Türkiye'nin en iyi haber sitesi
MAHMUT ÖVÜR

Moskova görüşmelerinin şifresi

Başbakan Binali Yıldırım'ın kritik bir dönemde gerçekleştirdiği Rusya gezisi, beklenenden verimli geçti. Önce Moskova'da, sonra Tataristan'ın başkenti Kazan'da gerçekleşen görüşmeler Sibirya soğuğuna rağmen sıcaktı ve ümit vaat ediyordu.
Tabii bu, 24 Kasım 2014'te yaşanan uçak krizinin yol açtığı derin düşüşü birdenbire ortadan kaldırmıyor ve kaldırması da beklenmiyordu.
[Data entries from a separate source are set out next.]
# monoatomic cation:bicarbonate symporter activity

Organism: Homo sapiens
Source: Harmonizome dataset GO Molecular Function Annotations 2023
Set type: molecular function
Association: gene-molecular function associations from curated gene annotations
Measurement: association by literature curation

Genes (12):
SLC4A9 SLC39A8 SLC4A10 SLC39A12 SLC4A8 SLC39A10 SLC39A5 SLC39A4 SLC4A7 SLC39A6 SLC39A14 SLC4A4

Link: http://amigo.geneontology.org/amigo/term/GO:0140410
prkag2
Homo sapiens, Harmonizome dataset GeneRIF Biological Term Annotations

protein kinase, AMP-activated, gamma 2 non-catalytic subunit. AMP-activated protein kinase (AMPK) is a heterotrimeric protein composed of a catalytic alpha subunit, a noncatalytic beta subunit, and a noncatalytic regulatory gamma subunit. Various forms of each of these subunits exist, encoded by different genes. AMPK is an important energy-sensing enzyme that monitors cellular energy status and functions by inactivating key enzymes involved in regulating de novo biosynthesis of fatty acid and cholesterol. This gene is a member of the AMPK gamma subunit family. Mutations in this gene have been associated with Wolff-Parkinson-White syndrome, familial hypertrophic cardiomyopathy, and glycogen storage disease of the heart. Alternate transcriptional splice variants, encoding different isoforms, have been characterized. [provided by RefSeq, Jan 2015] (NCBI Entrez Gene Database, 51422)

Set type: biological term
Association: gene-biological term associations from literature-supported statements describing functions of genes
Measurement: association by literature curation

Genes (5):
- LAMP2 (lysosome associated membrane protein 2)
- MYBPC3 (myosin binding protein C3)
- NKX2-5 (NK2 homeobox 5)
- PRKAA1 (protein kinase AMP-activated catalytic subunit alpha 1)
- PRKAG2 (protein kinase AMP-activated non-catalytic subunit gamma 2)
Disease: Splenomegaly
Species: Homo sapiens
Database: Rat Genome Database disease ontology annotations
Description: Enlargement of the spleen.
Identifier: DOID:9002720
Synonyms: Enlarged Spleen
Parent terms: is a Hypertrophy
Child terms with annotated genes: immunodeficiency 100 (1); Stomatin-Deficient Cryohydrocytosis with Mental Retardation, Seizures, Cataracts, and Massive Hepatosplenomegaly (1); Banti's Syndrome (4); Retinal Dystrophy, Optic Nerve Edema, Splenomegaly, Anhidrosis, and Migraine Headache Syndrome (1); Lui-Jee-Baron syndrome (1)
Evidence codes: EXP inferred from experiment; IAGP association of genotype and phenotype; ISO sequence orthology

Genes annotated directly (72):
- ACTB (actin beta): IAGP from ClinVar PMID:25741868
- AHR (aryl hydrocarbon receptor): EXP from CTD PMID:8692887
- AIRE (autoimmune regulator): IAGP from ClinVar PMID:25741868
- ANK1 (ankyrin 1): IAGP from ClinVar PMID:25741868
- ANKRD11 (ankyrin repeat domain 11): IAGP from ClinVar PMID:25741868
- ANKRD17 (ankyrin repeat domain 17): IAGP from ClinVar PMID:25741868
- APC (APC regulator of Wnt signaling pathway): EXP from CTD PMID:27725143
- APOE (apolipoprotein E): EXP from CTD PMID:11095479
- APP (amyloid beta precursor protein): EXP from CTD PMID:27117003
- ARID1A (AT-rich interaction domain 1A): IAGP from ClinVar PMID:25168959
- ATP8B1 (ATPase phospholipid transporting 8B1): IAGP from ClinVar PMID:25741868
- BDKRB1 (bradykinin receptor B1): EXP from CTD PMID:20096676
- CARD11 (caspase recruitment domain family member 11): IAGP from ClinVar PMID:23027925
- CBL (Cbl proto-oncogene): IAGP from ClinVar PMID:19387008
- CD36 (CD36 molecule (CD36 blood group)): IAGP from ClinVar PMID:16493488; IAGP from ClinVar PMID:25741868
- CD3G (CD3 gamma subunit of T-cell receptor complex): IAGP from ClinVar PMID:28492532
- CDC42 (cell division cycle 42): IAGP from ClinVar PMID:25741868
- CLCN7 (Cl-/H+ antiporter 7): IAGP from ClinVar PMID:25741868
- COL2A1 (collagen type II alpha 1 chain): IAGP from ClinVar PMID:25741868
- CTLA4 (cytotoxic T-lymphocyte associated protein 4): IAGP from ClinVar PMID:27102614 | treatment, ISO PMID:10676886
- CTNNB1 (catenin beta 1): IAGP from ClinVar PMID:25741868
- CYBB (cytochrome b-245 beta chain): IAGP from ClinVar PMID:25741868
- CYP1A2 (cytochrome P450 family 1 subfamily A member 2): EXP from CTD PMID:10445756
- DNASE2 (deoxyribonuclease 2, lysosomal): ISO from CTD PMID:20974942
- EIF2AK1 (eukaryotic translation initiation factor 2 alpha kinase 1): EXP from CTD PMID:25411909
- ESR2 (estrogen receptor 2): ISO PMID:12740446
- FAS (Fas cell surface death receptor): EXP from CTD PMID:21880982; IAGP from ClinVar; IAGP from ClinVar PMID:18948840; 1 more
- FLT3 (fms related receptor tyrosine kinase 3): EXP from CTD PMID:27725143
- G6PC1 (glucose-6-phosphatase catalytic subunit 1): IAGP from ClinVar; IAGP from ClinVar PMID:25741868
- G6PD (glucose-6-phosphate dehydrogenase): IAGP from ClinVar PMID:12187030
- GATA2 (GATA binding protein 2): IAGP from ClinVar PMID:25741868
- GLS (glutaminase): IAGP from ClinVar PMID:25741868
- GNE (glucosamine (UDP-N-acetyl)-2-epimerase/N-acetylmannosamine kinase): IAGP from ClinVar PMID:25741868
- HBB (hemoglobin subunit beta): EXP from CTD PMID:29255069; IAGP PMID:10870887
- HK1 (hexokinase 1): IAGP from ClinVar PMID:25741868
- HTRA2 (HtrA serine peptidase 2): ISO PMID:22976834
- IKZF1 (IKAROS family zinc finger 1): IAGP from ClinVar PMID:25741868
- IL10 (interleukin 10): ISO PMID:19060266
- IL6ST (interleukin 6 cytokine family signal transducer): ISO PMID:12219085
- KRAS (KRas proto-oncogene, GTPase): EXP from CTD PMID:27725143
- LIG1 (DNA ligase 1): IAGP from ClinVar PMID:1581963
- LRBA (LPS responsive beige-like anchor protein): IAGP from ClinVar; IAGP from ClinVar PMID:22608502; IAGP from ClinVar PMID:25741868; 1 more
- MAPT (microtubule associated protein tau): EXP from CTD PMID:27117003
- MECOM (MDS1 and EVI1 complex locus): EXP from CTD PMID:27725143
- NBEAL2 (neurobeachin like 2): IAGP from ClinVar PMID:21765411
- NFE2L2 (NFE2 like bZIP transcription factor 2): EXP from CTD PMID:29255069
- NFKB1 (nuclear factor kappa B subunit 1): IAGP from ClinVar PMID:25741868
- NHEJ1 (non-homologous end joining factor 1): IAGP from ClinVar PMID:28492532
- NLRC4 (NLR family CARD domain containing 4): IAGP from ClinVar PMID:25741868
- NOD2 (nucleotide binding oligomerization domain containing 2): susceptibility, IAGP PMID:20646002
- NOTCH1 (notch receptor 1): EXP from CTD PMID:25585350; IAGP from ClinVar PMID:16025100
- NPC1 (NPC intracellular cholesterol transporter 1): IAGP from ClinVar PMID:10521290; IAGP from ClinVar PMID:11754101
- NRAS (NRAS proto-oncogene, GTPase): EXP from CTD PMID:27725143
- NSD2 (nuclear receptor binding SET domain protein 2): IAGP from ClinVar PMID:23823660
- OCLN (occludin): EXP from CTD PMID:17015055
- PDGFA (platelet derived growth factor subunit A): IAGP from ClinVar PMID:25741868
- PEPD (peptidase D): EXP from CTD PMID:16470701
- PKHD1 (PKHD1 ciliary IPT domain containing fibrocystin/polyductin): IAGP from ClinVar PMID:25741868
- PSEN1 (presenilin 1): EXP from CTD PMID:27117003
- RHOG (ras homolog family member G): IAGP from ClinVar PMID:9614181
- SACS (sacsin molecular chaperone): IAGP from ClinVar PMID:18465152
- SBDS (SBDS ribosome maturation factor): IAGP from ClinVar PMID:12496757
- SLC4A1 (solute carrier family 4 member 1 (Diego blood group)): IAGP from ClinVar PMID:10745622
- SMC1A (structural maintenance of chromosomes 1A): IAGP from ClinVar PMID:25741868
- SMPD1 (sphingomyelin phosphodiesterase 1): IAGP from ClinVar PMID:12369017; IAGP from ClinVar PMID:25741868
- SPTA1 (spectrin alpha, erythrocytic 1): IAGP from ClinVar PMID:25741868
- STAT5B (signal transducer and activator of transcription 5B): EXP from CTD PMID:29200404
- TCIRG1 (T cell immune regulator 1, ATPase H+ transporting V0 subunit a3): IAGP from ClinVar PMID:25741868
- TMEM67 (transmembrane protein 67): IAGP from ClinVar PMID:19574260
- TNFRSF13B (TNF receptor superfamily member 13B): IAGP from ClinVar PMID:16007086; IAGP from ClinVar PMID:25741868
- TYMS (thymidylate synthetase): ISO PMID:11554613
- VWF (von Willebrand factor): IAGP from ClinVar PMID:25741868

Genes annotated directly: IAGP from ClinVar (11):
DKC1 PLS1 CEBPA DIAPH1 GBA1 KMT2D CACNA1C VPS16 HYDIN PKD1 ATP6AP1

Further genes annotated to more specific terms (8):
ACE, ALPK1, ITGB3, MTHFR, OAS1, SERPINE1, SLC2A1, SPIN4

Ama normalleştirmede önemli bir adımdı.
İki ülkenin de buna ihtiyacı vardı.
Asıl adımlar da hiç kuşkusuz Ocak 2017 ortasında yapılması beklenen Cumhurbaşkanı Erdoğan-Başkan Putin görüşmesinde atılacaktı. O tarihin ABD'de Trump'ın başkanlık koltuğuna oturacağı günlere denk gelmesi de kuşkusuz ilgiyle izlenecekti.
Başbakan Yıldırım'ın Rusya ziyareti o önemli görüşmeye giden yoldaki pürüzleri gidermede bir dönüm noktası oldu. Bu noktada Rusya'nın işi ağırdan aldığı algısı bazı çevrelerde seslendirilse de bunun tek nedeni Türkiye'ye gözdağı vermek değil; bunda Rusya'nın içinde bulunduğu ekonomik sıkıntıların etkisi var.
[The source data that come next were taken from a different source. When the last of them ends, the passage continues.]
Disease: psychotic disorder
Species: Rattus norvegicus
Database: Alliance of Genome Resources disease annotations
Description: A cognitive disorder that involves abnormal thinking and perceptions resulting in a disconnection with reality.
Identifier: DOID:2468
Synonyms: brief reactive psychoses; brief reactive psychosis; psychoses; psychosis; psychotic disorders
Parent terms: is a cognitive disorder; is a Schizophrenia Spectrum and Other Psychotic Disorders
Child terms with annotated genes: X-linked intellectual disability-psychosis-macroorchidism syndrome (1); schizoaffective disorder (1); schizophrenia (208); substance-induced psychosis (86)
Evidence codes: IEA electronic annotation

Associated genes (6):
- Disc1 (DISC1 scaffold protein): implicated via orthology, IEA based on DISC1 (Hsa)
- Gdi1 (GDP dissociation inhibitor 1): implicated via orthology, IEA based on GDI1 (Hsa)
- Mt2 (metallothionein 2): marker via orthology, IEA based on MT2A (Hsa)
- Mt3 (metallothionein 3): marker via orthology, IEA based on MT3 (Hsa)
- Nrg1 (neuregulin 1): implicated via orthology, IEA based on NRG1 (Hsa)
- Tph2 (tryptophan hydroxylase 2): implicated via orthology, IEA based on TPH2 (Hsa)

Further genes annotated to more specific terms (274):
Shank3, Mecp2, Ptgs2, Tamalin, Pde4a, Il1b, Apol2, Srr, Tmcc2, Sbno1, Dio3, Actr3, Cntnap2, Mbp, Gsk3b, Avp, Tmcc3, Cacna1i, Slc13a2, Ppara, Arpc1b, Mir320a, Ace, Ntrk2, Gnas,
Il10, Mir30e, Pak1, Grin2a, Kif3b, Pomc, Gria4, Kdm1a, Gabrb3, Mtr, Trpv3, Grin2d, Nr3c1, Map2, Apoa4, Tcf4, Csnk2a1, Pnoc, Zfp521, Itga8, Glul, Bax, Elk1, Kif5c, Csmd1,
Ppp3r1, Casp3, Mbnl1, Ppp3cb, Map6, Kmo, Dtnbp1, Foxp2, Rasgrf1, Ankk1, Impa2, LOC100359876, Creb1, Oprm1, Gad2, mt-Atp6, Htr2a, Akt1, Arpc1a, Nr3c2, Gstm1, Setd7, Fez1, Tnf, Mir7b,
Map2k7, Mbd2, Grm8, Gria1, Astn1, Mir326, Ntrk1, Rtn4r, Nrxn1, Slc6a4, Akt3, Prodh1, Comt, Cabp1, Chrm2, Pde4d, Ache, Slc1a1, Igf1r, Drd2, Ywhaz, Rhoa, Psmb1, Kdm5c, Gigyf2,
Pax6, Hdac2, Syn2, Setdb1, Prl, Ager, Zic2, Becn1, Grin1, Cnnm2, Brd1, Atn1, Arhgap18, Ehmt2, Ppp3cc, Ireb2, Ngf, Foxp1, Ank3, Nr4a2, Hps4, Dnmt1, Plcb1, Rims1, Shmt2,
Nlgn2, Ncstn, Ufd1, Srgap3, Hspa1l, Gdnf, Htr2c, Atf2, Psmc6, Per2, Egf, Opa1, Chst3, Tlr4, Igf1, Haao, Tap1, Pik3cb, Grik1, Oprl1, Chi3l1, Egfr, Kcnn3, C3, Tbp,
Furin, Fgf1, Bloc1s1, Ctsc, Slc1a2, Ctnnd2, Fzd3, Il1rn, Vwf, Ppp1r1b, Tmcc1, Nos1, Lrrtm1, Paics, Taar1, Oprk1, Avpr1a, Pdgfrb, Bcl11a, Ntsr1, Slc6a3, Hmgb1, Csmd3, Ash2l, Tnfrsf11b,
Erbb4, Apol9a, Tlr2, Pten, mt-Nd4, Elfn1, Reln, Magi2, L1cam, Zfp804a, Lrp8, C5, Agtr1a, Gstm2, Caly, Cacna1d, Agtr1b, Rbm12, Cnp, Frmpd4, Ncam1, Setd1a, Drd4, Mtor, Arrb2,
Snap25, Apol7bl1, App, Igfbp7, Man2a2, Grm2, Ppp3ca, Hmox1, Cnr1, Il6, Mapk1, Nrg3, B3gat2, Bche, Notch4, Hnmt, Pllp, Hspa1b, Gad1, Gabrg2, Med15, Pcsk4, Hsd11b2, Mapk3, Crhr1,
Rps6ka1, Slc18a1, Hspa1a, Tph1, Rims2, Cyfip1, Cldn5, Apol7al1, Hdac4, Grin2b, Cplx2, Mdk, Got2, Htr1a, Rims4, Dnmt3b, Slc6a1, Ndel1, Ppm1g, Pdyn, Pik3cd, Atp5f1c, Hivep2, Mat2a, Slc25a27,
Pafah1b1, Grm5, Drd3, Chl1, Bace1, Ppp1r9b, Rims3, Slc13a5, Slc25a12, Sp4, Chrna7, Syngap1, Bcl2, Ube3a, Dao, Bdnf, Fyn, S100b, Snca, Foxo4, Arhgef10, Ncdn, Mthfr, Csnk2a2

Bu nedenle hem Türk hem de Rus siyasi aktörler, iki ülkenin birbirine ihtiyacı olduğu noktasında birleşiyor. Başbakan Yıldırım'ın bu geziye 7 bakanla katılması da bu ihtiyacın bir sonucu ve Rusya'yla ilişkileri yeniden canlandırmada kararlılığın bir işareti.
Aynı kararlılık Rusya tarafında da vardı.
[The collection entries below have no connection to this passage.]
# Tgfbr1

Organism: Mus musculus
Source: miEAA, miRTarBase mature

microRNAs (9):
- mmu-let-7b-5p
- mmu-miR-122-5p
- mmu-miR-140-5p
- mmu-miR-15a-5p
- mmu-miR-297a-5p
- mmu-miR-301b-3p
- mmu-miR-340-5p
- mmu-miR-425-5p
- mmu-miR-541-5p
# ZBTB33 (zinc finger and BTB domain containing 33)

Organism: Homo sapiens
Source: ChEA3, GTEx co-expression library
Content: the 300 genes whose expression follows the factor's most closely across GTEx samples

Co-expressed genes (300):
TMEM68, TET3, ZNF430, MAPK6, BCL2L10, LEO1, SELENOI, NRAS, KICS2, ZNF770, ABI1, RCC2, AMMECR1, ZNF675, KDM2B, AFTPH, FBXO28, ZUP1, VHL, NDFIP2, ZNF138, MREG, SGPP2, CDCA4, SRD5A1,
MTMR1, ZBTB11, PMS2, GM2A, PDIK1L, ZNF726, SCMH1, MGME1, EXPH5, SDR42E1, TP63, IPPK, DGUOK-AS1, HMGCR, SLC35F2, PMAIP1, DSC3, TUT7, TMEM154, IL36R, SLC39A13, RAB14, PTBP3, RHNO1, GTF3C4,
TP73, TFAP2C, TFAP2A, FRRS1, ZNF750, TLCD3A, PDS5A, ETV3, RRAS, MXRA7, ITPR2, SACK1B, CZIB, PERP, CAPNS2, CCDC137, PPP1R12C, RLIG1, PALB2, CCNF, TLCD1, ELOVL4, CRYBG1, IRF6, TMEM254,
ITGA7, RAB38, NECTIN4, ZNF296, GALNT1, LIMS2, GSK3B, RBBP5, TEC, FAABTP, PAICS, FBXO48, LINC00640, MCUR1, ZNF749, SIKE1, HIVEP3, DLK2, DSP, ARL8B, PLEKHF2, BRI3BP, ADK, CENPP, LCORL,
KDM4A, ARHGEF17, TEAD2, PPAT, BNIPL, RTL10, MUS81, MACC1, TRIM29, IL20RB, SERPINB5, CRKL, DMWD, CAPZA1, ATP7A, TCF20, TNFSF12, LRBA, RAPGEFL1, TMEM33, RAB9A, TINCR, ACVR1B, PSMG3, GPR87,
WNT7B, ZBTB24, ADGRF4, TUFT1, YTHDF2, KANK2, EFNA3, SERPINB6, SLC39A9, VAV3, COX10-DT, IKZF2, BCL11A, EFNA4, NUP50, NIPAL1, GPD2, SLC61A1, KLC3, EDEM1, SDC1, METTL8, PKP1, ILK, FBXW7,
WNT3, SERBP1, DMPK, DIP2B, OTULIN, STARD5, INIP, TM9SF4, SACK1C, CARD14, SF3B3, COL17A1, MYCL, MAP3K1, SORBS3, SLX4IP, POU2F3, ZBED4, KLF5, BCL11B, JUP, BICD2, RAB11A, RBPMS, JAM3,
GRHL1, GATA3, CAMSAP3, DAPP1, GJB3, SOX21-AS1, ARF6, PKIG, CDC42BPG, TGM5, IFNLR1, CD82, DSG1, PGLYRP3, GNAI3, FIGNL1, FOXN1, CERS3, POF1B, ZNF681, RNF111, SMIM10, SACK1G, SELENOM, CEPT1,
BLOC1S2, SOX21, LTBP3, RDH12, PPP1R12B, GJB5, RHOV, KLK7, UBE2K, CAVIN3, SPTSSB, ESRP1, KRT80, SET, MPZL3, PI4K2B, NFE2L3, GRHL2, PRPF19, DKC1, ZNF317, TMEM45A, GLTP, RORA, GCSAM,
KRT1, ADGRF2P, ARAP2, QSER1, PARD6G, PKP3, CTF1, AGPAT1, BMAL2, LTB4R2, SLC39A2, PIGN, GAN, DSC1, CD1A, RELCH, CLDN1, VANGL2, ZBTB6, CXADR, SLC31A1, KRT10, RNF39, ARL6IP6, GFOD3P,
RAB27B, EPHX3, NIPAL4, ABCA12, CLEC2A, CEP112, SBSN, CTNNBIP1, DEGS1, SLC12A9-AS1, DUSP11, TFAP4, FGFR3, TIFA, ZNF385A, ANKRD35, KLK11, DR1, DEGS2, ZC3H15, HOPX, NECTIN1, HLA-DQB2, PLEKHN1, RMI2,
SDR9C7, IL20RA, LRRC8E, EVPL, TTC28, INCENP, CACNA1C, ALDH3B2, PRR14L, LZTS2, KLRF2, HSPG2, ZNF416, MSRB3, MAF1, LAD1, CDS1, TRIM35, TGFB1I1, CWH43, ATAD5, PGLYRP4, FERMT2, RALBP1, SERPINB7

Ve şu da görüldü ki, iki ülke arasındaki enerjiden tarıma uzanan ekonomik ilişkileri yeniden eski noktalara çekmek, hiç de zor değil. Ancak içinden geçtiğimiz süreçte çok kritik bir başka sorun var; Suriye meselesi. Bunu da Rus tarafı açık açık ifade etti.
Onların en merak ettiği şey, Türkiye'nin Halep meselesine bakışı... Sordukları soru da net: "Acaba Fırat Kalkanı Harekâtı'nın asıl hedefi Halep mi?" Bu net soruya Başbakan Yıldırım'ın cevabı da netti.
Görüşmeler sonrası gazetecilerle sohbetinde konunun önemine dikkat çekerek şöyle diyordu:
"Suriye konusunda bir kere Sayın Cumhurbaşkanımızla Putin çok sık görüşüyor.
Şu an Suriye'deki pozisyonumuz itibariyle çözüm üretmede daha etkin konumdayız.
Bu da ağırlıklı olarak Fırat Kalkanı ile başladı ve devam etti. Biz de Halep konusundaki kaygılarımızı anlattık. Onlar da buna karşılık şunu anlamak istediler. Biliyorlar aslında da teyit etmek istediler. Bizim sanki Fırat Kalkanı'yla El Bab'a yönelik faaliyetlerimizin Halep'i de kapsadığı şeklinde bir algı var. Onun öyle olmadığını cumhurbaşkanımız da söylemişti ama tekrar bu konuyu açtılar. Bizim derdimiz günahsız, hayatını kaybeden insanların dramına son verilmesi ve akan kanın durdurulması. Bir an önce insani yardımların Halep'e ulaşması. Bu konuda ne gerekiyorsa yapıyoruz. Özellikle Rusya'dan, rejim üzerinde daha fazla inisiyatifini hissettirmesini beklediğimizi ifade ettik." Gezide Başbakan Yıldırım'a, Başbakan Yardımcısı Nurettin Canikli, Enerji ve Tabii Kaynaklar Bakanı Berat Albayrak, Aile ve Sosyal Politikalar Bakanı Fatma Betül Sayan Kaya, Ekonomi Bakanı Nihat Zeybekci, Gıda, Tarım ve Hayvancılık Bakanı Faruk Çelik, Kültür ve Turizm Bakanı Nabi Avcı ve Ulaştırma, Denizcilik ve Haberleşme Bakanı Ahmet Arslan eşlik etti.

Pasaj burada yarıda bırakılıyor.